CS Lewis’s famous book, The Screwtape Letters brings this strategy out well.  He writes, “Tortured fear and stupid confidence are both desirable states of mind [for Satan].” It’s in these areas of “tortured fear” and “stupid confidence” that I often find, as Ugandan Christians, we fail in our discussion of this topic. First, fear that the “gay agenda” is out to get us, and second, the converse of that: confidence that somehow, compared to the back-sliding West that propagates homosexuality, we have the moral high ground when it comes to a biblical view of sex.

The truth is that the Bible’s view of sexuality is a high one and one that we as Ugandans are depressingly far from meeting - even in our church pews.

Oh, how wrong we are on both these accounts. The truth is that the Bible’s view of sexuality is a high one and one that we as Ugandans are depressingly far from meeting – even in our church pews. Who can forget scandal after scandal concerning Ugandan Church leaders who, according to 1st Timothy 3, are to be firstly, above reproach, then (the passage continues as if to explain this above-reproach-ness) husband of one wife? In our “Christian” communities, you hear the defense of Pastors caught in infidelity because of weak arguments such as the wife not “putting out.” As though Christianity somehow permits men to give up their fundamental moral and spiritual foundations in the pursuit of sexual gratification. 

On the other end of the spectrum, a recent news article spoke of rape on the rise in Uganda, and teenage pregnancy reaching epidemic levels. Sexual harassment in the workplace has become so normalised that in some places it is included in office orientations (as a fact-of-life type situation rather than a prohibited one).  Also, consider that a recent Global Youth Alliance report stated that “Teens in Africa are among some of the most likely in the world to say they have recently used pornography.” In the world. 

Estimates put the percentage of the LGBT+ population in the world at about 5% of the global population[1]. Assuming similar (though more likely lower) proportions for Uganda, it must be said that before we start on the speck of Homosexuality, we must first deal with the absolute truckload of logs of polygamy, pornography, adultery, misogyny, rape, incest, paternal abandonment, masturbation, prostitution, pedophilia, and apathy from law enforcers and communities alike. Simply put, we have so many bigger problems than homosexuality when it comes to living Christianly with respect to sex in this country that it almost feels ridiculous to focus national energy on this particular issue.

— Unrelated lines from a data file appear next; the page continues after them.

Paper: PMC6458054
Gene lists read by software from the paper's tables and supplementary files (Rummagene). Names were converted to human gene symbols, whatever the organism studied; row order is not kept.

Column: NIHMS910979-supplement-Sup_Table_2.xlsx-Sheet1-Name
Caption: of shRNAs that target UBC13-interacting E3 ligases or other ligases implicated in DNA repair (**Supplementary Table 2**)
Genes (49): ARK2C BFAR CHFR CNOT4 DTL DTX4 HLTF MKRN2 MKRN3 MNAT1 MSL2 PCGF1 PCGF2 PCGF5 PELI1 PELI3 PJA2 PRPF19 RAD18 RFWD3 RNF10 RNF103 RNF111 RNF113A RNF115 RNF122 RNF125 RNF126 RNF128 RNF13 RNF130 RNF146 RNF152 RNF167 RNF169 RNF182 RNF38 RNF4 RNF43 RNF44 RNF5 RNF6 SH3RF1 SH3RF2 TNFAIP3 TRIM24 TRIM28 TRIM72 ZNRF3

Column: NIHMS910979-supplement-Sup_Table_2.xlsx-Sheet2-Unnamed_1
Caption: of shRNAs that target UBC13-interacting E3 ligases or other ligases implicated in DNA repair (**Supplementary Table 2**)
Genes (7): PCGF5 PELI1 PELI3 PJA2 RFWD3 RNF10 RNF103

Column: NIHMS910979-supplement-Sup_Table_2.xlsx-Sheet2-Unnamed_7
Caption: of shRNAs that target UBC13-interacting E3 ligases or other ligases implicated in DNA repair (**Supplementary Table 2**)
Genes (9): ARK2C RNF103 RNF111 RNF113A RNF115 RNF122 RNF126 RNF13 RNF146

Column: NIHMS910979-supplement-Sup_Table_1.xlsx-Sheet1-Unnamed_4
Caption: Mass spectrometric analysis of ASCC2-associated proteins revealed the constitutive association of ASCC3 and ASCC1 (**Supplementary Table 1**)
Genes (980): ABCE1 ABCF1 ABHD3 ACIN1 ACTA2 ACTL6A ADAR AFG2B AGO2 AHCTF1 AHSA1 AKAP8 AKAP8L ALKBH5 ANAPC1 ANAPC5 ANAPC7 ANLN ANO2 ANXA1 ANXA2 API5 ARF4 ARID2 ARL6IP4 ASCC1 ASCC2 ASCC3 ASH2L ATP6V0E1 ATXN2 ATXN2L AURKA BABAM2 BAG2 BAHCC1 BAZ1B BBX BCAS2 BCLAF1 BEND3 BIRC2 BLM BLMH BMS1 BRD7 BRIX1 BUB3 BYSL C12orf43 C1orf35 C8orf58 CACTIN CAMSAP2 CAMSAP3 CAND1 CAPRIN1 CASP8AP2 CBX3 CBY2 CCAR1 CCAR2 CCDC40 CCM2 CCNK CCNL1 CCNT1 CCT2 CCT3 CCT4 CCT7 CCT8 CD2BP2 CDC16 CDC23 CDC26 CDC27 CDC42BPB CDC5L CDC73 CDK1 CDK11A CDK12 CDK13 CDK2 CDK9 CDKN2AIP CEBPZ CEP170 CEP290 CETN2 CHD1 CHD2 CHD3 CHD4 CHD7 CHEK1 CHERP CHTF18 CIRBP CIT CKAP5 CLNS1A CLTC CMAS CNOT1 CNOT10 CNOT7 CNOT9 COIL COPA COPRS CPSF1 CPSF3 CPSF6 CPSF7 CRIP2 CSDE1 CSE1L CSNK2A1 CSNK2A2 CSRP1 CSTF1 CSTF2 CSTF3 CTBP2 CTNND1 CTR9 CTTN CUL4A DDB1 DDX1 DDX17 DDX18 DDX19A DDX20 DDX21 DDX23 DDX24 DDX27 DDX31 DDX39A DDX39B DDX3X DDX3Y DDX41 DDX46 DDX47 DDX49 DDX5 DDX50 DDX52 DDX54 DDX55 DDX56 DDX6 DEK DHX15 DHX16 DHX29 DHX33 DHX34 DHX36 DHX37 DHX40 DHX57 DHX8 DHX9 DIABLO DIDO1 DIMT1 DIS3 DKC1 DNAJA1 DNAJA2 DNAJC9 DNM2 DNMT1 DNTTIP1 DOCK7 DRAP1 DRG1 DYNLL1 E2F6 E2F7 EBNA1BP2 EEF1A1 EEF2 EFTUD2 EHMT1 EHMT2 EIF2AK2 EIF2B4 EIF2S1 EIF2S2 EIF3A EIF3B EIF3C EIF3D EIF3E EIF3F EIF3G EIF3H EIF3I EIF3J EIF3K EIF3L EIF3M EIF4A1 EIF4A2 EIF4A3 EIF4B EIF4E EIF4E1B EIF4E2 EIF4G1 EIF4G2 EIF4G3 EIF5A ELAVL1 ELOA ELOB EMSY ENY2 ERBIN ERCC3 ERCC5 ERI1 ERICH1 ESRP1 EWSR1 EXOC2 EXOSC10 EXOSC6 EXOSC8 FAM120A FAM76B FANCD2 FANCG FANCI FAU FBL FEN1 FIP1L1 FLNA FLYWCH1 FLYWCH2 FRG1 FSIP1 FTSJ3 FUBP3 FUS G3BP1 G3BP2 GAPDH GAR1 GATAD2B GCN1 GEMIN4 GEMIN5 GID8 GIGYF2 GNAS GNL3 GON4L GPATCH4 GPATCH8 GPHRA GPKOW GRAMD2A GTF2E1 GTF2E2 GTF2H1 GTF2H4 GTF2I GTF2IRD2 GTF3C1 GTF3C2 GTF3C3 GTF3C4 GTF3C5 GTPBP1 GTSE1 H1-1 H1-10 H1-2 H2AC1 H2AC4 H2BC3 H3-4 H4C1 HBB HBS1L HCFC1 HDAC1 HDLBP HEATR3 HELLS HELZ HEXIM1 HIRIP3 HNRNPA1L2 HNRNPA2B1 HNRNPA3 HNRNPAB HNRNPC HNRNPCL3 HNRNPD HNRNPDL HNRNPF HNRNPH1 HNRNPH2 HNRNPH3 HNRNPK HNRNPL HNRNPLL HNRNPM HNRNPR HNRNPU HNRNPUL1 HNRNPUL2 HP1BP3 HROB HSP90AB1 HSP90B1 HSPA1A HSPA1L HSPA2 HSPA5 HSPA8 HSPA9 HSPB1 HSPH1 HTATSF1 HUWE1 IFI16 IGF2BP3 IGLL5 IK ILF2 ILF3 INO80B INTS11 INTS13 INTS3 INTS7 IRAK4 ISG20L2 IVNS1ABP JCAD KANSL2 KDM1A KDM2A KDM3B KHDRBS1 KHSRP KIF18A KIF20A KIF23 KIF2A KIF2B KIF2C KIFC1 KIN KLF5 KPNA1 KPNA2 KPNA3 KPNA6 KPNB1 LARP1 LARP1B LARP4 LARP4B LARP7 LAS1L LATS2 LEO1 LIG3 LIPG LMNA LMO7 LPP LRRC47 LRWD1 LSM10 LSM11 LSM12 LSM14A LSM2 LSM3 LSM4 LSM6 LSM7 LSM8 LTV1 LUC7L LUC7L2 LUC7L3 LYAR LYZ MAGED1 MAGED2 MAP3K7 MAP4 MAP7 MAP7D1 MASTL MATR3 MBNL1 MCM3 MCM5 MCM6 MCM7 MCMBP MCRIP2 MDC1 MDN1 MEN1 MGA MGMT MIDEAS MKI67 MLH1 MLKL MOCOS MORC2 MOV10 MPG MRE11 MRPS7 MSH2 MSH6 MSI2 MSL1 MTA1 MTA2 MTBP MTREX MVP MYBBP1A MYCBP MYH15 MYNN MYO9B NACC1 NAP1L1 NAT10 NBN NCAPD3 NCAPG2 NCAPH2 NCBP1 NCBP2 NCOA4 NEK8 NELFA NELFB NELFCD NELFE NFATC2IP NFIA NFIC NHP2 NIBAN2 NIFK NIP7 NKAP NKAPL NKRF NOC2L NOL6 NOM1 NONO NOP2 NOP56 NOP58 NOP9 NPM1 NPM3 NR4A3 NSRP1 NSUN2 NSUN5 NTHL1 NTPCR NUCLEOLIN NUDT16L1 NUDT21 NUFIP2 NUGGC NUMA1 NUP133 NUP155 NUP160 NUP214 NUP88 NUSAP1 NXN OGT ORC2 ORC3 ORC4 ORC5 OTUD4 OTUD6B PABPC1 PABPC4 PABPC4L PACSIN1 PAF1 PAIP1 PAIP2 PARN PARP1 PBRM1 PCBP1 PCBP2 PCF11 PDCD11 PDCD4 PDCD7 PDLIM5 PDS5A PDSS1 PELO PFKFB1 PFKFB2 PFKFB3 PFKL PFKM PFKP PGAM5 PHF10 PHF3 PHRF1 PIAS1 PIAS2 PKP3 PLCE1 PLEC PLK1 PMS2 PNN PNO1 POLD1 POLD2 POLD3 POLR1A POLR1B POLR1C POLR1F POLR1G POLR2A POLR2C POP1 POP4 POP7 PPAN PPIE PPIH PPIL4 PPP1CA PPP1R10 PPP2R1A PPP2R2A PRC1 PRDX1 PRDX2 PRKDC PRMT5 PRP4K PRPF19 PRPF3 PRPF31 PRPF38B PRPF4 PRPF40A PRPF40B PRPF6 PRPF8 PRRC2A PRRC2B PRRC2C PSIP1 PSME3 PSPC1 PTBP1 PTBP2 PTBP3 PTF1A PUF60 PUM1 PURA PWP2 RACGAP1 RACK1 RAD21 RAD23B RAD50 RAD51 RAD54B RAE1 RANBP2 RANGAP1 RAPGEF2 RAVER1 RBBP4 RBBP5 RBBP6 RBFOX1 RBM10 RBM14 RBM15 RBM17 RBM23 RBM25 RBM26 RBM27 RBM28 RBM39 RBM4 RBM42 RBM45 RBM47 RBM4B RBM6 RBM8A RBMX RBMX2 RCC1 RCC2 RCL1 RCN1 RCOR1 RECQL4 REXO4 RFC1 RFC2 RFC3 RFC4 RFC5 RFX7 RIF1 RIN1 RING1 RIOK1 RIOK3 RMI1 RMP64 RNF213 RNMT RNPS1 RPA1 RPA3 RPL11 RPL14 RPL15 RPL18 RPL18A RPL24 RPL26L1 RPL27 RPL27A RPL3 RPL31 RPL35 RPL38 RPL4 RPL6 RPL7 RPL7A RPL7L1 RPL8 RPLP0 RPLP1 RPP30 RPP40 RPRD2 RPS10 RPS11 RPS12 RPS13 RPS14 RPS15 RPS15A RPS16 RPS17 RPS18 RPS19 RPS2 RPS20 RPS21 RPS23 RPS24 RPS25 RPS26 RPS27 RPS27L RPS28 RPS29 RPS3 RPS3A RPS4X RPS5 RPS6 RPS7 RPS8 RPS9 RPSA RRP12 RRP1B RRP7A RSBN1 RSBN1L RSL1D1 RSRC2 RTCB RTF1 RTRAF RUVBL1 RUVBL2 SAFB SAMD1 SAMHD1 SAP18 SAP30BP SART1 SART3 SCAF1 SCAF11 SCAF4 SCAF8 SECISBP2L SEMA7A SERBP1 SF1 SF3A1 SF3A3 SF3B1 SF3B2 SF3B3 SF3B4 SF3B6 SFPQ SKA1 SKIC8 SKP1 SLFN5 SLTM SLU7 SMARCA1 SMARCA2 SMARCA4 SMARCA5 SMARCB1 SMARCC1 SMARCC2 SMARCD1 SMARCE1 SMC1A SMC2 SMC3 SMC4 SMCHD1 SMG6 SMG9 SMN1 SMNDC1 SND1 SNRNP200 SNRNP25 SNRNP27 SNRNP40 SNRNP48 SNRNP70 SNRPA SNRPA1 SNRPB SNRPB2 SNRPC SNRPD1 SNRPD2 SNRPD3 SNRPE SNRPF SNU13 SNW1 SON SOX13 SP1 SPATS2 SPATS2L SPIN1 SPINDOC SPINK5 SPTAN1 SPTBN1 SPTBN5 SPTY2D1 SQSTM1 SRBD1 SREK1 SREK1IP1 SRP14 SRP72 SRPK1 SRRM1 SRRM2 SRRT SRSF1 SRSF10 SRSF11 SRSF2 SRSF3 SRSF4 SRSF5 SRSF6 SRSF7 SSB SSRP1 STAG2 STAU1 STEEP1 STK38 STRAP STRBP SUGP1 SUGP2 SUPT16H SUPT5H SUPT6H SYDE1 SYNCRIP TAB1 TAF1L TAF3 TAF4 TAF4B TAF5 TAF6 TAF8 TAF9B TARDBP TBL1XR1 TBL3 TBR1 TCERG1 TCOF1 TDRD3 TENT4B TET2 TEX15 TFAP2A TFAP2C TFAP2E THOC2 THOC3 THOC6 THRAP3 TIAL1 TJP1 TMA16 TNPO3 TOE1 TOP1 TOP2A TOP2B TOP3A TOP3B TOPBP1 TPX2 TRA2A TRA2B TRAF2 TRIM25 TRIM28 TRIM29 TRIOBP TRIP12 TRIP13 TRIP4 TRIR TRMT1 TRMT112 TRMT1L TRMT2A TRPV3 TRRAP TSEN34 TSLIG3A TSLIG3B TSR1 TUBA1A TUBA1B TUBA4A TUBB TUBB1 TUBB2A TUBB3 TUBB4A TUBB4B TUT7 TXNIP TXNL4A U2AF1 U2AF2 U2SURP UBA52 UBAP2L UBR2 UBR5 UBTF UBXN7 UHRF1 UIMC1 UPF1 UPF2 UPF3B UPP2 USP10 USP15 USP39 USP42 USP7 USP9X UTP14A UTP20 VIM VIP VPS4B VTN WDR3 WDR36 WDR5 WDR77 WDR82 WIZ WRNIP1 WTAP XPC XPO1 XPO5 XRCC5 XRCC6 XRN2 YBX1 YBX3 YJU2 YTHDC2 YTHDF2 YWHAB YWHAE YWHAG YWHAH YWHAQ YWHAZ YY1 ZBED1 ZBTB21 ZBTB24 ZC3H14 ZC3H18 ZCCHC17 ZCCHC8 ZFC3H1 ZFR ZKSCAN1 ZMAT5 ZNF148 ZNF207 ZNF24 ZNF281 ZNF579 ZNF598 ZNF691 ZNF71 ZNF746 ZRANB2 ZSCAN29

If your child walks into your home having absolutely trashed their best clothes rolling in the mud and grass, and now they have a half-cup of milk they’ve spilled down their shirt, would you be reasonable to put all your focus on that half-cup of milk? Raging and chastising them about wasting their clothes by pouring milk on them? You’d be considered foolish even if it were a whole liter of brightly colored strawberry milk. It would seem that your focus is not on the cleanliness of their clothes at all but on some absurd obsession with spilled milk. 

Do not forget, dear Christian, that God is not foolish. He wants clean clothes, be they dirtied by milk or the mud of the earth, his standard is perfection (Matthew 5:48). He calls us to it and it’s our job as the salt of the earth, to go where the salt is most needed and, to be quite frank, in our culture, the gay-agenda, doesn’t even feature in our culturally acceptable lapses of moral judgment. Indeed, it is a lapse of judgment that makes us focus on the speck rather than the log. 

At the end of all this, however, we must never forget that there is grace enough for everyone- from the accuser and witch hunter to the complacent Christian, to the Christian in both heterosexual and homosexual sin.  For the person that maintains that the “gay agenda” is the chief of all vices in Uganda, despite all the great sexual sins that darken our holiness; if you assume that the pits of hell burn hotter for “the gays”, please know that there are same-sex attracted people who you shall find in heaven because, despite their heart and body’s inclinations, they did not bow the knee to sin. Also know too, that there will be many vehement opponents of many agendas who, because they were ignorant of their own chief sins, never made it into heaven at all.